O líder do partido, Vladimir Cerrón, médico marxista-leninista formado em Havana, é publicamente apontado como um agente cubano. Em um seminário recente sobre Che Guevara, Cerrón afirmou que a esquerda peruana deve conquistar o poder “para ficar”. De novo, Venezuela feelings...
Segue um trecho do programa do partido Perú Libre, vinculado ao Foro de São Paulo, que aliás inclui um capítulo intitulado “A mulher socialista”, entre outros de inspiração marxista explícita:
“Com o neoliberalismo, nossas empresas estatais foram privatizadas; a liberdade de mercado, a liberdade de negócios, a liberdade de indústria e a liberdade de finanças quebraram nossa incipiente indústria nacional pública e privada; as perdas foram socializadas e os lucros privatizados; a exclusividade do monopólio foi concedida a empresas estrangeiras; com a flexibilidade trabalhista, autorizou-se maior exploração legal do trabalhador; aumentou o fosso da desigualdade no país, o homem foi reduzido a meio de produção ou simples mercadoria; e eles nos levaram a uma condição de neocolônia. Em outras palavras, eles impuseram liberdade para os ricos e coerção para os pobres." [grifo meu]
Ou seja, paradoxalmente, o partido chamado “Perú Libre” é contra a liberdade. Não chega a surpreender: as contradições nunca foram um problema para a esquerda, ao contrário. A dialética orwelliana é seu ambiente natural.

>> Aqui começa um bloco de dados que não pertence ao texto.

Organism: Acetobacter pasteurianus IFO 3283-01, genome GCF_000010825.1 (Alphaproteobacteria); 7 of 7 orthologous groups of one pathway present.

- SsuD, Pyrimidine monooxygenase RutA (COG2141; EC 1.14.99.46): APA01_RS07130 (WP_012813022.1, 448 aa), APA01_RS07155 (WP_003626770.1, 387 aa), APA01_RS07160 (WP_012813026.1, 476 aa)
  (1) uracil + FMNH2 + NADH + O2 = (Z)-3-ureidoacrylate + FMN + NAD(+) + H2O + H(+). (2) thymine + FMNH2 + NADH + O2 = (Z)-2-methylureidoacrylate + FMN + NAD(+) + H2O + H(+)
- PncA, Ureidoacrylate amidohydrolase (COG1335; EC 3.5.1.110): APA01_RS09750 (WP_014457131.1, 209 aa), APA01_RS12070 (WP_003624738.1, 210 aa)
  (1) (Z)-3-ureidoacrylate + H2O + H(+) = (Z)-3-aminoacrylate + NH4(+) + CO2. (2) (Z)-2-methylureidoacrylate + H2O + H(+) = (Z)-2-methylaminoacrylate + NH4(+) + CO2
- RidA, Enamine deaminase RidA (COG0251; EC 3.5.99.10): APA01_RS01145 (WP_003624824.1, 154 aa), APA01_RS01440 (WP_003623823.1, 132 aa), APA01_RS09910 (WP_014457158.1, 118 aa), APA01_RS12305 (WP_003624223.1, 116 aa), APA01_RS14670 (WP_012813249.1, 135 aa)
  (1) 2-iminobutanoate + H2O = 2-oxobutanoate + NH4(+). (2) 2-iminopropanoate + H2O = pyruvate + NH4(+)
- NfnB, Malonic semialdehyde reductase (COG0778; EC 1.1.1.298): APA01_RS00080 (WP_012812265.1, 209 aa), APA01_RS04100 (WP_012812700.1, 216 aa), APA01_RS07175 (WP_012813027.1, 206 aa), APA01_RS11415 (WP_014457396.1, 212 aa), APA01_RS13475 (WP_014457623.1, 198 aa)
  3-hydroxypropanoate + NADP(+) = 3-oxopropanoate + NADPH + H(+)
- YdfG, 3-hydroxy acid dehydrogenase (COG4221; 1.1.1.298;EC 1.1.1.381): APA01_RS02790 (WP_003627015.1, 258 aa), APA01_RS10535 (WP_041632540.1, 250 aa), APA01_RS15245 (WP_012813330.1, 275 aa)
  3-hydroxypropanoate + NADP(+) = 3-oxopropanoate + NADPH + H(+); L-allo-threonine + NADP(+) = aminoacetone + CO2 + NADPH
- RutF, NADH-flavin reductase (COG1853; EC 1.5.1.42): APA01_RS07140 (WP_012813024.1, 179 aa), APA01_RS11175 (WP_014457352.1, 158 aa), APA01_RS11480 (WP_014457407.1, 167 aa)
  FMNH2 + NAD(+) = FMN + NADH + 2 H(+)
- UraA, Xanthine/uracil permease (COG2233): APA01_RS06520 (WP_012812939.1, 486 aa)

Pathway or system: Pyrimidine degradation.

Evidentemente é questão de tempo para essa fórmula conduzir ao colapso da economia e à venezualização do Peru. O país tem tudo para se transformar, assim, em mais um foco de instabilidade política do continente, ao lado de Cuba, Venezuela, Bolívia e Nicarágua.
Mas não é só isso. A expectativa de analistas de direita é que, sob um eventual governo de Castillo, o grupo terrorisra Sendero Luminoso voltará a ganhar força no país, com apoio das FARC, do ELN e até mesmo do Hezbollah. Segundo o jornalista peruano José María Gato, a escolha no dia 6 de junho será “entre uma tirania controlada por Cuba e um sistema democrático”.
Um desafio interessante para os historiadores do futuro será examinar os impactos político-eleitorais da pandemia de Covid-19 nos países da América Latina. Pelo jeito como as coisas caminham, é possível que um dia a esquerda faça uma estátua em homenagem ao companheiro coronavírus. Seria um reconhecimento merecido.